Aim of the task —
Write out the entries below exactly, from the first line to the one with "Caption: cell activation", both ends included.

Items from a dataset —
--- START ---

Column: 41598_2017_16603_MOESM4_ESM.xls-IPA_upstream_regulator-Supplementary_Table_S6_TGFB1_was_identified_as_the_top_upstream_regulator_by_IPA
Caption: cell activation pathway” was identified as the top pathway in multiple comparisons (Supplementary Table **S6**)  Supplementary Table S6
Genes (1008): RPL21, SHH, COL9A1, PAX7, IL21, VEGFA, E2F2, LMNA, HDAC3, NRAS, HOXC9, CXCL12, HNF1A, NFE2L2, TGFBR2, CD44, ELF3, GLI2, PLIN5, SLC4A1, TXN, KLF2, TFAP2E, VTN, IGL, E2F5, PDGFB, BTNL2, OLFM2, ABCB4, REXO4, FILIP1, ELF4, BMP7, EFNA5, HNF1B, TGFB1, SKI, C5, IFNL1, FAS, HSD11B1, GSK3B, DKK2, IL2, MORF4L2, BAG6, IL17A, NEUROG1, RFX1, IGFBP7, JUNB, CSN1S1, IL3, MYD88, FOS, IL1B, SPOCK1, SOCS1, SERPINE2, GNA12, PRKCD, FN1, MYB, AGTR1, HTT, AHR, HYAL1, CTNNB1, P2RY4, ADM, RBCK1, MAP3K1, HES1, STAT5B, HEY2, FH, GATA6, IL1A, CDX2, ERBB4, HAS2, LOXL2, HOXA10, LRPAP1, ITGB6, KDM5A, MITF, SMAD6, FGF3, FBLN2, SMOC2, MIA, CCL2, PPBP, MYC, KCNMA1, MAPK1, ACKR3, IGF1, JAK1, EGF, IL6ST, APCS, S100P, CREB3, TGFB3, PIAS1, POR, NPSR1, IL11, ETV3, MIF, TSC2, DPP4, TFCP2, GDF10, LCN2, FBXO42, PTK2, RARA, CCL18, COMMD1, RBL1, IL15, MB, IGF2, FOXF2, S100A9, SAMD4A, NCF1, OTX2, MAPK9, PPM1A, NR4A2, GIT1, TNFRSF1B, PRKG1, CD40, PHIP, LAMC1, BRAF, MED13, S1PR2, PSMD6, LIMK1, GLI3, HSP90AA1, FBN1, EZR, NDUFA13, ITGAV, GPS2, FGF16, MRPL12, MAP4, FGF10, PML, TBXT, FADD, SEMA3F, RUNX2, ID1, LPA, PRKCE, EDNRA, FOXO1, CHI3L1, PKN1, BRD2, LMAN1, JUND, TRPV5, RETN, PLAT, NSMCE3, SLC2A1, SENP1, SMARCA4, MMP1, EP400, NOS2, CSF3, EMP2, DEK, RET, ZBTB33, GKN1, PCK1, SLC8A1, WNT5A, DNAJC15, STK40, KDM3A, CSF2, RABL6, NFKBIE, ITGA5, SST, ITGB3, CDH11, PPP2R2A, HIF1A, ATF3, GSN, EIF2AK3, E2F8, NAB2, RFX3, THPO, RELA, SREBF1, CTSO, BNIP3L, YAP1, LGALS3, ZNF746, MED1, TFAP2C, PRKAA2, PPARA, GDF2, F3, ITGB1, OLR1, CD99, COL3A1, TNFSF13B, CEBPA, SNW1, MGAT5, RRM2, TNFSF11, AR, OGA, E2F3, GLIS2, NKX3-1, STK11, IL10, NFYB, MYOC, ZNF91, RHOJ, THRB, IGFBP4, TMPO, PRNP, EFNA4, SRF, COL4A2, SCIN, KL, F2RL1, HCAR2, SREBF2, ALKBH5, MST1R, ZMYND10, PSMC4, FBXO32, PIK3R1, RGS9, IL1RN, CACNA1C, EPAS1, HDAC5, VWA8, KLF5, PRKCB, NR0B2, HOXA2, ACOT8, BMX, CACNB2, AQP1, ADCYAP1R1, PRDM2, NLRP3, ERBB3, TP73, TAC1, TYROBP, DGCR8, MOS, PKD1, SULT2B1, PTGS2, APOC3, HNRNPA2B1, OSM, NR1H3, AQP7, PRKCA, FBXW7, IKZF1, RGS16, PDPK1, SMARCA1, GNA15, GLIPR1, AGT, TFRC, BCL6, HOXD3, VDR, CREBBP, ELOVL5, PRL, ZNF433, SLC39A8, CDX1, BMP2, RBPJ, CCDC22, RXRA, FKBP4, ARID5B, TRIM72, REL, HLF, SEC16B, MBD2, RPSA, RICTOR, NEDD4, CHUK, CSF1R, PTH, SBDS, CTSS, ICMT, VCAN, PRKN, NFATC1, ABLIM3, CCN5, NPR1, TYMS, HNF4A, HAND2, PTH1R, IKBKB, EEF1A1, SKP1, OCLN, AKT1, TWIST1, DNAH8, GRK2, MLLT3, KLF15, RDH5, FOSL1, USP36, TNF, ZNF350, LAMA5, CD40LG, SF1, P2RY1, TP53, ALDH2, EZH2, RBX1, SEMA7A, CACNA2D1, IL7, BLTP3A, PROC, CCN2, CDH1, MAFG, NGF, NREP, EGLN3, ADCYAP1, BARX2, SMAD1, CD38, ATF4, PTGES, C3, STAT4, GFRA1, NET1, FOXO4, DIABLO, ADIPOR2, PPP3CA, ALDH1A2, PGR, VSX2, RRP1B, SCGB1A1, ATP7B, ZNF687, FERMT2, SURF1, LTBP4, PTMS, ARHGDIG, MT-ND2, SOD1, YBX1, SMAD7, FAAH, NR4A1, ETV1, CLDN2, LEPR, HSD17B10, MMP9, SPI1, ESRRA, FOLR1, RBMS1, CBFB, FGF18, ADA, HDAC1, DDR2, DEF6, CCNE1, SMAD2, PSMA2, SMAD4, KITLG, TBX2, PLN, TOR2A, SATB1, PPARD, INHA, HDAC6, CYP27B1, CDKL2, NFE2L3, RASSF1, DYRK1A, POU5F1, SPP1, CLDN4, NFKB2, CR1L, ATP6V1B1, ATF6, GPD1, KEAP1, DYNLRB1, HDLBP, PLG, WWTR1, SPDEF, BMP6, EFNA3, GAST, SAMSN1, TNFRSF11A, HRAS, SYVN1, COL18A1, ACSL5, HRG, PPIG, ATIC, RXRB, FRS2, PURA, PDX1, TAF4, GPX1, IL5, MAZ, NUPR1, CFI, NR1H2, ADRA2B, FOXO3, ETS1, GABPB2, ESR2, ACTB, FGF7, SIRT1, PTPRCAP, SOD2, TNFAIP3, ERG, MMP7, APP, RGS11, MYCN, SOX9, GATA2, SDR9C7, MAFK, HMGA1, HOXC6, ETV4, AVP, BTG2, GATA4, SUMO2, CEBPB, STUB1, MYH9, LRP1, TGM2, RETNLB, IL13, ATP8A2, AQP11, SPHK1, SPARC, IL6, RHOA, PRKAG3, ZNF217, BRD4, USF2, SNAI2, PNPLA2, MECOM, SP1, MED28, C5AR1, RORC, THSD4, H6PD, ROCK1, TFAM, PRCC, NR1I3, DMRT1, NR3C2, S100A4, FGF21, NR4A3, SIPA1L1, ZMIZ2, ID3, CXCR4, ARNT, ANKH, MAP3K14, SIAH2, ABL1, NR1H4, ADORA2A, ETV5, ALOX5, E2F7, PAX6, CHEK1, ERBB2, PTHLH, WNT3A, PDGFRA, CTNNA1, XDH, EIF3I, STRAP, DSC2, GBP2, ITGBL1, BCL2L1, JUN, CDK9, TIMP3, RARG, LYN, MXI1, STXBP1, TNFSF12, PURB, SLC29A1, RBM3, TERT, VGLL3, PSEN1, PARD6A, LPXN, FBLN5, SFTPC, SKIL, CXCR3, RIPK2, DDR1, RAB23, STX2, FES, IFNG, FSCN1, E2F1, BACH1, CX3CL1, PGF, ZMIZ1, LSM1, ACOX1, TAF4B, MRPL14, GRID2, PLIN1, ROCK2, NOTCH3, PAX3, MAPK11, LDLR, NFKB1, MTPN, RXRG, FLT3, FGFR2, C2, SRRM1, ADAM10, DAP3, MAFF, HNRNPAB, MYCBP, TGFB2, SOX4, CDKN1A, FRMPD1, JAK2, FOXF1, SMARCD3, IRF8, DICER1, FOXA1, TCF3, HEYL, NR3C1, ABLIM1, MED12, F2R, JPH2, TSC22D1, MAP2K1, STK4, HOXB8, LEP, FGFR1, LTB4R, HNF4G, CEP290, IL10RA, MAPK14, HLX, ISL1, HAS1, CHCHD4, CFTR, TNNC1, SPTLC2, FGF2, FMO3, FKBP8, RBL2, FOXA2, CGA, CBLC, SMAD3, HUNK, EGR1, AGER, CAT, HGF, RB1, F2, WWOX, TFF3, SCUBE3, RAB27A, CREB3L1, DYSF, CSF1, ESR1, APOE, DCN, MET, DKK1, KLRC2, PAX9, NUBPL, ESRRG, RLN2, EPO, NKX2-1, FOXL2, NOX4, ADORA2B, CCND1, H3C14, MYO1A, AKIRIN2, MYL11, IGFBP2, HIC1, SASH1, SOX2, CD1B, CIDEC, PTEN, APBB1, PRKAA1, SP3, NRG1, GCK, RPS20, ICAM1, STIM1, IL27, HIPK2, MYH11, CUL1, FOXG1, CEBPE, TFAP4, PRLR, OGT, COL4A3, TCF7L2, CAV1, MAP4K4, STAT3, CUX1, THBS1, PPP3R1, NEDD9, MAPK8, WT1, TMBIM1, NFYA, SERPINA4, FGFR4, BID, RGS7, HDGF, PDLIM2, WNK3, EHD3, ITGA3, CIP2A, MALSU1, RBM5, INS, PLAGL1, SUMO3, RAF1, RARB, TOX3, IFNGR1, RXFP1, BTBD7, CDC25B, HDAC10, LTA, CDC45, PTGES3, FST, CHCHD6, ANGPT2, TRADD, ITGA4, RCE1, INHBB, TAL1, KRAS, HMGB1, HDAC2, POU2F1, CDKN2A, CASP1, IKBKE, ATG9B, TIMP1, NUP155, SNAI1, BHLHA15, NCOA4, ZNF140, LETM1, LHX1, SH2B3, BMP4, DLX4, CBX2, NFKBIA, RYK, ANXA2, TRAF2, KLF6, FAM3B, GH1, POU4F1, INSR, FOSB, APC, LEF1, PAPOLA, ITPR2, EFNA2, ENG, TNFRSF1A, STAT5A, WNT1, FSHR, MACROH2A1, TOP1, TRIM24, TREM1, CITED4, MAP1B, SMO, PPARGC1A, IRS1, PIN1, CAVIN1, RHO, DPP3, ZNF24, KDM5B, CPT1C, UBD, ADAMTS7, TCF4, S100A14, ERCC4, UXT, ETS2, GATA1, STAT6, TOP2A, IFNA2, HDAC4, HNRNPA1, YY1, CD24, CUL4B, MGP, MMP12, CNOT7, RAC1, TNFRSF8, PNKP, PTGER2, KLF4, IL6R, IL18, CYP19A1, FECH, HSPA5, MTA1, LAMA2, SERPINH1, LMNB1, ACVRL1, NT5E, IFRD1, ING2, FOXM1, TNFRSF11B, NOTCH1, PPARG, HOXC8, MECP2, MLXIPL, NFAT5, PCBP1, GCG, PPP1R14B, STXBP2, SMARCB1, BDKRB2, MUC1, KIF26B, SCAP, HIF3A, CEBPD, PI4K2A, KCNK9, SLC25A13, PPP2R5B, KMT2D, PDGFC, TLR4, KRT14, SH3KBP1, MYBL2, ABCC8, IL4, SFRP1, FOXJ2, JAG1, TGFBR1, SPINT2, ATM, IGF2BP1, MAT1A, LGALS1, ARRB2, HOXD10, MTOR, PFN1, LTBR, NOG, EGFR, APEX1, TLR7, CLCN5, L1CAM, MAPT, ADAMTS12, MORF4L1, FGF1, EP300, S100A6, STAT1, CBX7, YY2, FOSL2, LRP6, TNFRSF6B, UCP1, IRF1, EGLN1, LCK, INVS, CLDN7, LYL1, NKX2-3, GFUS, PPARGC1B, CAV2, GAPDH, BIRC5, MDK, PRKCZ, VHL, GLI1, ASGR1, CXCL8, MEOX2, SRC, KIT, ACTG1, CNR1, LGR5, FHL2, BCL2, ACE2, CALCA, PLAUR, RARRES2, TGFB1I1, ABLIM2, CDK4, ADIPOQ, NPPB, VCAM1, SPRY4, ALDH1A1, E2F4, AHNAK, EDN1, IKBKG, IGFBP3, CCN1, TIPIN, ITGB2, IL1R1, CASZ1, MOG, YBX3, NTRK2, CBX5, GNA13, ID2, COL1A1, IGF1R, CTLA4, INHBA, HSF1, BMPER, TAF1, TP63, MRTFA, SCGB3A2, ABCD1, ADGRF5, PKM, LONP1, NR1I2, CCR5, PPP2R5C, MYOCD, CYP2J2, APOA1, CFD, RORA, RTKN, CAPNS1, ZBTB14, LIF, IL37

Column: 41598_2017_Article_16603.nxml--Up-regulated_DEGs_in_the_rapid_group
Caption: between the rapid and slow groups among all time points (q-value < 0.05) (Table **1**)  Overview of 70 significant DEGs comparing rapid and slow groups (q-value < 0.05)Gene SymbolCOL1A1COL3A1COL1A2COL5A1COL6A3COL6A1LOXCOL6A2PAMR1CDCA8COL11A1COL15A1C1QTNF6FNDC1FN1CCDC80MFSD7FBLN1NID2COL4A2FAM69BNDNCOL4A1HTR7PCOLCEOLFML2BTK1aC15orf39RCN3MFAP2HSPG2PRSS35MMP2FBN1CD248FOXRED2GXYLT2FSCN1ENSCAFG00000008741bENSCAFG00000012963bBGNFASADAMTS2PXDNSPARCTHBS1KCPLRP1CERCAMITGA5BMP1FSTL1PTGFRNDown-regulated DEGs in the rapid groupUGT1A6NAT8R3HDMLLIX1PRLRSCD5cFMO2OAT3/SLC22A8SIENSCAFG00000003760bSLC26A4ENSCAFG00000000799bHEPACAM2IDO2PECRMT-ND3ABCA4
Genes (65): NAT8, HTR7, MMP2, OLFML2B, COL1A2, ABCA4, IDO2, CCDC80, PCOLCE, COL1A1, PXDN, TK1, COL6A1, KCP, LIX1, PTGFRN, SCD5, PRMT2IP, SI, FNDC1, FSCN1, LOX, COL5A1, COL6A3, COL4A1, FSTL1, FOXRED2, COL11A1, MT-ND3, LRP1, NID2, HEPACAM2, PAMR1, FN1, PRLR, DIPK1B, GXYLT2, FBN1, NDN, RCN3, MFAP2, SLC49A3, COL3A1, CERCAM, COL6A2, ITGA5, COL15A1, FBLN1, UGT1A6, SLC26A4, PECR, R3HDML, FMO2, SPARC, C1QTNF6, HSPG2, BGN, FAS, ADAMTS2, CD248, CDCA8, PRSS35, COL4A2, THBS1, BMP1
Paper: PMC5904225
Source: Rummagene, which extracts columns of genes from supplementary tables. Genes are given as human symbols even where the study used another organism, and not in the table's order.

Column: 401_2018_1830_MOESM7_ESM.xlsx-Data-Unnamed_0
Caption: Supplementary material 7 (XLSX 15 kb)
Genes (13): CCL2, CCL20, CCL3, CCL4, CCL5, CCL8, IL10, IL16, IL18, IL1A, IL1B, IL32, TNF

Column: 401_2018_1830_MOESM6_ESM.docx-0-Gene
Caption: Supplementary material 6 (DOCX 134 kb)
Genes (17): AMBN, AMELX, AMELY, BCL11B, DLX1, DLX2, DLX3, DLX6, DSPP, EDAR, ENAM, KLK4, MMP20, MSX1, MSX2, ODAM, SP6

Column: 401_2018_1830_MOESM8_ESM.xlsx-Data-Gene_symbol
Caption: Supplementary material 8 (XLSX 201 kb)
Genes (436): A1BG, A2M, ACAN, ACTB, ACTN1, ACTN4, ACTR2, ACTR3, ADAMDEC1, ADIPOQ, AEBP1, AFM, AGRN, AGT, AHCY, AHSG, ALAD, ALB, ALDH1A1, ALDOA, AMBN, AMBP, ANG, ANK1, ANXA1, APCS, APEH, APLP2, APMAP, APOA1, APOA2, APOA4, APOB, APOC1, APOC2, APOC3, APOD, APOE, APOF, APOH, APOL1, APOM, APP, ARF3, ARPC2, ARPC3, ARPC4, ASAH1, ATP6AP1, AZU1, BGN, BLVRB, BPIFA1, BPIFB1, BTD, C1QA, C1QB, C1QC, C1R, C1RL, C1S, C2, C3, C4A, C4B, C4BPA, C4BPB, C5, C6, C7, C8A, C8B, C8G, C9, CALM1, CALML3, CALR, CAMP, CAND1, CAPG, CAPN2, CAPNS1, CAPZA1, CAT, CBR1, CCT8, CD109, CD14, CD248, CD44, CD5L, CDC42, CDH1, CEL, CFB, CFD, CFH, CFHR1, CFHR2, CFHR4, CFHR5, CFI, CFL1, CFP, CHGA, CHGB, CHI3L1, CLEC11A, CLIC1, CLSTN1, CLU, CNDP1, CNDP2, COL12A1, COL15A1, COL18A1, COL1A1, COL5A1, COL5A2, COMP, CORO1A, CP, CPB2, CPN1, CPN2, CPQ, CRTAC1, CSPG4, CTHRC1, CTSB, CTSC, CTSD, CTSG, CTSH, CXCL10, CYRIB, DEFA1, DKK3, DKK4, ECM1, EEF1D, EEF2, EFEMP1, EFEMP2, EIF5A, ELANE, ENO1, EPYC, F10, F11, F12, F13A1, F13B, F2, F5, F9, FBLN1, FBLN2, FBLN5, FBP1, FBXO7, FCGBP, FCN2, FCN3, FGA, FGB, FGG, FLNA, FLNB, FN1, FNDC1, FRZB, FSTL4, FSTL5, FTL, GAPDH, GAS6, GC, GH1, GOLM1, GPC1, GPC4, GPLD1, GPNMB, GPX3, GRN, GSN, GSTO1, GSTP1, H2BC18, H3C15, H4C1, HABP2, HBA1, HBB, HBD, HBG1, HEXA, HGFAC, HK3, HP, HPR, HPRT1, HPX, HRG, HSP90AA1, HSP90AB1, HSP90B1, HSPA1A, HSPA5, HSPA8, HSPG2, HTRA1, IDH1, IFI30, IFNA2, IGF2, IGFALS, IGFBP2, IGFBP3, IGFBP5, IGFBP7, IGLL5, IQGAP1, ISLR, ITGAX, ITGB2, ITIH1, ITIH2, ITIH3, ITIH4, ITLN1, JCHAIN, KLKB1, KNG1, KRT1, KRT10, KRT14, KRT16, KRT17, KRT18, KRT19, KRT2, KRT5, KRT6A, KRT7, KRT8, LAMA3, LAMB1, LAMB3, LAMC1, LAMC2, LAP3, LBP, LCAT, LCN2, LCP1, LDHA, LDHB, LGALS1, LGALS3BP, LOXL2, LRG1, LTA4H, LTBP1, LTBP2, LTF, LUM, LYZ, MAN1A1, MAN2A2, MASP1, MASP2, MDK, MFAP2, MINPP1, MMP12, MMP2, MMP7, MPO, MSN, MST1, MX1, MXRA5, MYH9, MYL12B, MYL6, NDNF, NPEPPS, NPNT, NPTX2, NRP1, NRP2, NUCB1, OAF, OLFML2B, OLFML3, OMD, ORM1, P4HB, PCOLCE, PCOLCE2, PCSK1N, PCYOX1, PDIA4, PDIA6, PFN1, PGAM1, PGD, PGK1, PGLYRP1, PGLYRP2, PIGR, PKM, PLA2G7, PLD3, PLEC, PLG, PLOD1, PLTP, POMC, PON1, PON3, POSTN, PPP2R1A, PRDX1, PRDX2, PRDX6, PRG2, PRG4, PRKCSH, PRL, PROC, PROS1, PROZ, PRPS1, PRTN3, PSAP, PSMA1, PSMA2, PSMA3, PSMA4, PSMA5, PSMA6, PSMA7, PSMB1, PSMB2, PSMB3, PSMB4, PSME1, PTN, PTPRZ1, PXDN, PYGL, PZP, QPCT, QSOX1, RAB1B, RAC2, RAD23A, RARRES1, RBP4, RETN, RNASE1, RNASE3, RNASE4, RNH1, RPS27A, S100A11, S100A9, S100P, SAA4, SCG2, SCG3, SCUBE3, SELENBP1, SELENOP, SERPINA1, SERPINA10, SERPINA3, SERPINA4, SERPINA6, SERPINB5, SERPINC1, SERPIND1, SERPINE2, SERPINF1, SERPINF2, SERPING1, SFN, SHBG, SIL1, SLC4A1, SLPI, SOD3, SPARC, SPARCL1, SPOCK2, SPP1, SPP2, SPTA1, SPTB, SRPX, SSC5D, TAGLN2, TALDO1, TF, TGFBI, TGM2, THBS1, THBS2, TIMP1, TINAGL1, TKT, TLN1, TNC, TPI1, TPM3, TPM4, TTR, TUBA1B, TYMP, UBA1, VAT1, VCAN, VCP, VIM, VTN, WARS1, WDR1, WNT4, YWHAB, YWHAE, YWHAG, YWHAQ, YWHAZ

Column: 401_2018_1830_MOESM4_ESM.docx-0-Gene
Caption: Supplementary material 4 (DOCX 134 kb)
Genes (20): AXIN2, BMP4, BMP7, EGFR, FGF3, FGF4, FSHB, GH1, KRT5, KRT75, LEF1, LHX3, MMP12, MMP9, NOTUM, POU1F1, SHH, TSHB, WNT3A, WNT7A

--- END ---

Your response —
Column: 41598_2017_16603_MOESM4_ESM.xls-IPA_upstream_regulator-Supplementary_Table_S6_TGFB1_was_identified_as_the_top_upstream_regulator_by_IPA
Caption: cell activation pathway” was identified as the top pathway in multiple comparisons (Supplementary Table **S6**)  Supplementary Table S6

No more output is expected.